Pathway: Nicotinate and nicotinamide metabolism - Runella slithyformis
KEGG pathway rsi00760
Organism: Runella slithyformis (Prokaryotes > Bacteria > Bacteroidota > Runella)
Class: Metabolism > Metabolism of cofactors and vitamins

NAD biosynthesis, aspartate => quinolinate => NAD (module M00115, complete in this genome):
Step 1: L-Aspartate => Iminoaspartate. L-Aspartate + Oxygen <=> Iminoaspartate + Hydrogen peroxide (R00481, EC 1.4.3.16). Catalysed by L-aspartate oxidase: Runsl_1164.
Step 2: Iminoaspartate => Quinolinate. Quinolinate + 2 H2O + Orthophosphate <=> Iminoaspartate + Glycerone phosphate (R04292, EC 2.5.1.72). Catalysed by quinolinate synthase: Runsl_3722.
Step 3: Quinolinate => Nicotinate D-ribonucleotide. Nicotinate D-ribonucleotide + Diphosphate + CO2 <=> Quinolinate + 5-Phospho-alpha-D-ribose 1-diphosphate (R03348, EC 2.4.2.19). Catalysed by nicotinate-nucleotide pyrophosphorylase (carboxylating): Runsl_4107.
Step 4: Nicotinate D-ribonucleotide <=> Deamino-NAD+. ATP + Nicotinate D-ribonucleotide <=> Diphosphate + Deamino-NAD+ (R03005, EC 2.7.7.18). Catalysed by nicotinate-nucleotide adenylyltransferase: Runsl_0723.
Step 5: Deamino-NAD+ => NAD+. ATP + Deamino-NAD+ + L-Glutamine + H2O <=> AMP + Diphosphate + NAD+ + L-Glutamate (R00257, EC 6.3.5.1). Catalysed by NAD+ synthase (glutamine-hydrolysing): Runsl_2527.

Further reactions:
- Succinate semialdehyde => Succinate. Succinate semialdehyde + NAD+ + H2O <=> Succinate + NADH + H+ (R00713, EC 1.2.1.16). Catalysed by succinate-semialdehyde dehydrogenase / glutarate-semialdehyde dehydrogenase: Runsl_0442.
- Succinate semialdehyde => Succinate. Succinate semialdehyde + NADP+ + H2O <=> Succinate + NADPH + H+ (R00714, EC 1.2.1.16, 1.2.1.79). Catalysed by succinate-semialdehyde dehydrogenase / glutarate-semialdehyde dehydrogenase: Runsl_0442.
- Nicotinate D-ribonucleotide => Nicotinate D-ribonucleoside. Nicotinate D-ribonucleotide + H2O <=> Nicotinate D-ribonucleoside + Orthophosphate (R03346, EC 3.1.3.5). Catalysed by 5'-nucleotidase: Runsl_3154, Runsl_3843, Runsl_4145; 5'/3'-nucleotidase: Runsl_0153.
- Nicotinate D-ribonucleoside <=> Nicotinate. Nicotinate D-ribonucleoside + Orthophosphate <=> Nicotinate + alpha-D-Ribose 1-phosphate + H+ (R02295, EC 2.4.2.1). Catalysed by purine-nucleoside phosphorylase: Runsl_4567.
- Nicotinate D-ribonucleoside => Nicotinate D-ribonucleotide. Nicotinate D-ribonucleotide + ADP <=> Nicotinate D-ribonucleoside + ATP (R03347, EC 2.7.1.173). Catalysed by nicotinamide/nicotinate riboside kinase: Runsl_1754.
- Nicotinamide D-ribonucleotide <=> NAD+. ATP + Nicotinamide D-ribonucleotide <=> Diphosphate + NAD+ (R00137, EC 2.7.7.18). Catalysed by nicotinate-nucleotide adenylyltransferase: Runsl_0723.
- NAD+ => NADP+. ATP + NAD+ <=> ADP + NADP+ (R00104, EC 2.7.1.23). Catalysed by NAD+ kinase: Runsl_2223.
- NAD+ => Nicotinamide. NAD+ + Histone N6-acetyl-L-lysine + H2O <=> Nicotinamide + Histone-L-lysine + O-Acetyl-ADP-ribose + H+ (R10633, EC 2.3.1.286). Catalysed by NAD-dependent protein deacetylase/lipoamidase: Runsl_0183.
- NAD+ => Nicotinamide. NAD+ + Protein N6-acetyl-L-lysine + H2O <=> Nicotinamide + Protein lysine + O-Acetyl-ADP-ribose + H+ (R10634, EC 2.3.1.286). Catalysed by NAD-dependent protein deacetylase/lipoamidase: Runsl_0183.
- NAD+ <=> NADP+. NADPH + NAD+ + H+ <=> NADP+ + NADH + H+ (R13176, EC 7.1.1.1). Catalysed by proton-translocating NAD(P)+ transhydrogenase subunit alpha: Runsl_2842, Runsl_2843; proton-translocating NAD(P)+ transhydrogenase subunit beta: Runsl_2841.
- Nicotinamide D-ribonucleotide => Nicotinate D-ribonucleotide. Nicotinamide D-ribonucleotide + H2O <=> Nicotinate D-ribonucleotide + Ammonia (R02322, EC 3.5.1.42). Catalysed by nicotinamide-nucleotide amidase: Runsl_5765.
- Nicotinamide D-ribonucleotide => Nicotinamide-beta-riboside. Nicotinamide D-ribonucleotide + H2O <=> Nicotinamide-beta-riboside + Orthophosphate (R02323, EC 3.1.3.5). Catalysed by 5'-nucleotidase: Runsl_3154, Runsl_3843, Runsl_4145; 5'/3'-nucleotidase: Runsl_0153.
- Nicotinamide-beta-riboside <=> Nicotinamide. Nicotinamide-beta-riboside + Orthophosphate <=> Nicotinamide + alpha-D-Ribose 1-phosphate (R02294, EC 2.4.2.1). Catalysed by purine-nucleoside phosphorylase: Runsl_4567.
- Nicotinamide-beta-riboside => Nicotinamide D-ribonucleotide. ATP + Nicotinamide-beta-riboside <=> ADP + Nicotinamide D-ribonucleotide (R02324, EC 2.7.1.22). Catalysed by nicotinamide/nicotinate riboside kinase: Runsl_1754.

Modules complete in this genome:
- NAD biosynthesis, aspartate => quinolinate => NAD (M00115)
Organism: Asparagus officinalis
Source: MapMan bin assignment (PLAZA 5.0)

Light-dependent (1):
evm.TU.AsparagusV1_04.3331.V1.1

Light-dependent chaperone (2):
evm.TU.AsparagusV1_Unassigned.584.V1.1, evm.TU.AsparagusV1_03.1348.V1.1

MapMan bin: Coenzyme metabolism > chlorophyll metabolism > chlorophyll biosynthesis > protochlorophyllide oxidoreductase (POR) activities
Identifier: 7.13.1.4
Parent terms: is a Coenzyme metabolism > chlorophyll metabolism > chlorophyll biosynthesis
Child terms with annotated genes: Coenzyme metabolism > chlorophyll metabolism > chlorophyll biosynthesis > protochlorophyllide oxidoreductase (POR) activities > light-dependent POR (1); Coenzyme metabolism > chlorophyll metabolism > chlorophyll biosynthesis > protochlorophyllide oxidoreductase (POR) activities > light-dependent POR chaperone (CPP1) (2)
Alanine, aspartate and glutamate metabolism - Ancylobacter pratisalsi
KEGG pathway apra00250
Organism: Ancylobacter pratisalsi (Prokaryotes > Bacteria > Alphaproteobacteria > Ancylobacter)
Class: Metabolism > Amino acid metabolism

GABA (gamma-Aminobutyrate) shunt (module M00027, complete in this genome)
1) L-Glutamate => 4-Aminobutanoate. L-Glutamate <=> 4-Aminobutanoate + CO2 (R00261, EC 4.1.1.15). Catalysed by glutamate decarboxylase: G3A50_18985.
2) 4-Aminobutanoate <=> Succinate semialdehyde. 4-Aminobutanoate + Pyruvate <=> Succinate semialdehyde + L-Alanine (R10178, EC 2.6.1.96). Catalysed by 4-aminobutyrate---pyruvate transaminase: G3A50_08585.
3) Succinate semialdehyde => Succinate. Succinate semialdehyde + NAD+ + H2O <=> Succinate + NADH + H+ (R00713, EC 1.2.1.16). Catalysed by succinate-semialdehyde dehydrogenase / glutarate-semialdehyde dehydrogenase: G3A50_00070, G3A50_13580, G3A50_13875, G3A50_14685, G3A50_16650, G3A50_21205. Alternatively: Succinate semialdehyde + NADP+ + H2O <=> Succinate + NADPH + H+ (R00714, EC 1.2.1.16, 1.2.1.79). Catalysed by succinate-semialdehyde dehydrogenase / glutarate-semialdehyde dehydrogenase: G3A50_00070, G3A50_13580, G3A50_13875, G3A50_14685, G3A50_16650, G3A50_21205.

Further reactions
- L-Glutamate <=> Ammonia + 2-Oxoglutarate. L-Glutamate + NAD+ + H2O <=> 2-Oxoglutarate + Ammonia + NADH + H+ (R00243, EC 1.4.1.2). Catalysed by glutamate dehydrogenase: G3A50_05755.
- L-Glutamate <=> Ammonia + 2-Oxoglutarate. L-Glutamate + NADP+ + H2O <=> 2-Oxoglutarate + Ammonia + NADPH + H+ (R00248, EC 1.4.1.13). Catalysed by glutamate synthase (NADPH) large chain: gltB (G3A50_05345); glutamate synthase (NADPH) small chain: G3A50_05350.
- L-Glutamine + 2-Oxoglutarate => L-Glutamate. 2 L-Glutamate + NADP+ <=> L-Glutamine + 2-Oxoglutarate + NADPH + H+ (R00114, EC 1.4.1.13). Catalysed by glutamate synthase (NADPH) large chain: gltB; glutamate synthase (NADPH) small chain: G3A50_05350.
- L-Glutamate => L-Glutamine. ATP + L-Glutamate + Ammonia <=> ADP + Orthophosphate + L-Glutamine (R00253, EC 6.3.1.2). Catalysed by glutamine synthetase: G3A50_04150, G3A50_07865, G3A50_11135, glnA (G3A50_18340).
- L-Glutamine => Ammonia + L-Glutamate. L-Glutamine + H2O <=> L-Glutamate + Ammonia (R00256, EC 3.5.1.2, 6.3.5.5). Catalysed by glutaminase: G3A50_07875; carbamoyl-phosphate synthase large subunit: carB (G3A50_01930); carbamoyl-phosphate synthase small subunit: carA (G3A50_01925); phosphoribosylformylglycinamidine synthase subunit PurQ / glutaminase: purQ (G3A50_18690).
- L-Glutamine => Carbamoyl phosphate. 2 ATP + L-Glutamine + HCO3- + H2O <=> 2 ADP + Orthophosphate + L-Glutamate + Carbamoyl phosphate (R00575, EC 6.3.5.5). Catalysed by carbamoyl-phosphate synthase large subunit: carB; carbamoyl-phosphate synthase small subunit: carA.
- L-Glutamine => D-Glucosamine 6-phosphate. L-Glutamine + D-Fructose 6-phosphate <=> L-Glutamate + D-Glucosamine 6-phosphate (R00768, EC 2.6.1.16). Catalysed by glutamine---fructose-6-phosphate transaminase (isomerizing): glmS (G3A50_19825).
- L-Glutamine => 5-Phosphoribosylamine. 5-Phosphoribosylamine + Diphosphate + L-Glutamate <=> L-Glutamine + 5-Phospho-alpha-D-ribose 1-diphosphate + H2O (R01072, EC 2.4.2.14). Catalysed by amidophosphoribosyltransferase: G3A50_01580.
- (S)-1-Pyrroline-5-carboxylate <=> L-Glutamate. (S)-1-Pyrroline-5-carboxylate + NAD+ + 2 H2O <=> L-Glutamate + NADH + H+ (R00707, EC 1.2.1.88). Catalysed by RHH-type transcriptional regulator, proline utilization regulon repressor / proline dehydrogenase / delta 1-pyrroline-5-carboxylate dehydrogenase: putA (G3A50_19160).
- (S)-1-Pyrroline-5-carboxylate <=> L-Glutamate. (S)-1-Pyrroline-5-carboxylate + NADP+ + 2 H2O <=> L-Glutamate + NADPH + H+ (R00708, EC 1.2.1.88). Catalysed by RHH-type transcriptional regulator, proline utilization regulon repressor / proline dehydrogenase / delta 1-pyrroline-5-carboxylate dehydrogenase: putA.
- L-Alanine => Pyruvate. L-Alanine + Glyoxylate <=> Pyruvate + Glycine (R00369, EC 2.6.1.44). Catalysed by alanine-glyoxylate transaminase / serine-glyoxylate transaminase / serine-pyruvate transaminase: G3A50_03260.
- L-Aspartate <=> Oxaloacetate. L-Aspartate + 2-Oxoglutarate <=> Oxaloacetate + L-Glutamate (R00355, EC 2.6.1.1). Catalysed by aspartate aminotransferase: G3A50_01990, G3A50_07600.
- L-Aspartate => Oxaloacetate. L-Aspartate + H2O + Oxygen <=> Oxaloacetate + Ammonia + Hydrogen peroxide (R00357, EC 1.4.3.16). Catalysed by L-aspartate oxidase: G3A50_15400.
- L-Asparagine => L-Aspartate. L-Asparagine + H2O <=> L-Aspartate + Ammonia (R00485, EC 3.5.1.1). Catalysed by L-asparaginase: G3A50_09410.
- L-Aspartate <=> D-Aspartate (R00491, EC 5.1.1.13). Catalysed by aspartate racemase: G3A50_21615.
- L-Aspartate <=> L-Asparagine. ATP + L-Aspartate + L-Glutamine + H2O <=> AMP + Diphosphate + L-Asparagine + L-Glutamate (R00578, EC 6.3.5.4). Catalysed by asparagine synthase (glutamine-hydrolysing): G3A50_08390.
- L-Aspartate => N6-(1,2-Dicarboxyethyl)-AMP. GTP + IMP + L-Aspartate <=> GDP + Orthophosphate + N6-(1,2-Dicarboxyethyl)-AMP (R01135, EC 6.3.4.4). Catalysed by adenylosuccinate synthase: G3A50_06105.
- N6-(1,2-Dicarboxyethyl)-AMP => Fumarate. N6-(1,2-Dicarboxyethyl)-AMP <=> Fumarate + AMP (R01083, EC 4.3.2.2). Catalysed by adenylosuccinate lyase: G3A50_18720.
- L-Aspartate => N-Carbamoyl-L-aspartate. Carbamoyl phosphate + L-Aspartate <=> Orthophosphate + N-Carbamoyl-L-aspartate (R01397, EC 2.1.3.2). Catalysed by aspartate carbamoyltransferase catalytic subunit: G3A50_00275.
- L-Aspartate => N-(L-Arginino)succinate. ATP + L-Citrulline + L-Aspartate <=> AMP + Diphosphate + N-(L-Arginino)succinate (R01954, EC 6.3.4.5). Catalysed by argininosuccinate synthase: G3A50_14765.
- N-(L-Arginino)succinate => Fumarate. N-(L-Arginino)succinate <=> Fumarate + L-Arginine (R01086, EC 4.3.2.1). Catalysed by argininosuccinate lyase: argH (G3A50_10410).

Modules complete in this genome
- GABA (gamma-Aminobutyrate) shunt (M00027)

════════

What you need to do: For this listing, copy out every line that includes the word "MapMan".

Problem solution:
Source: MapMan bin assignment (PLAZA 5.0)
MapMan bin: Coenzyme metabolism > chlorophyll metabolism > chlorophyll biosynthesis > protochlorophyllide oxidoreductase (POR) activities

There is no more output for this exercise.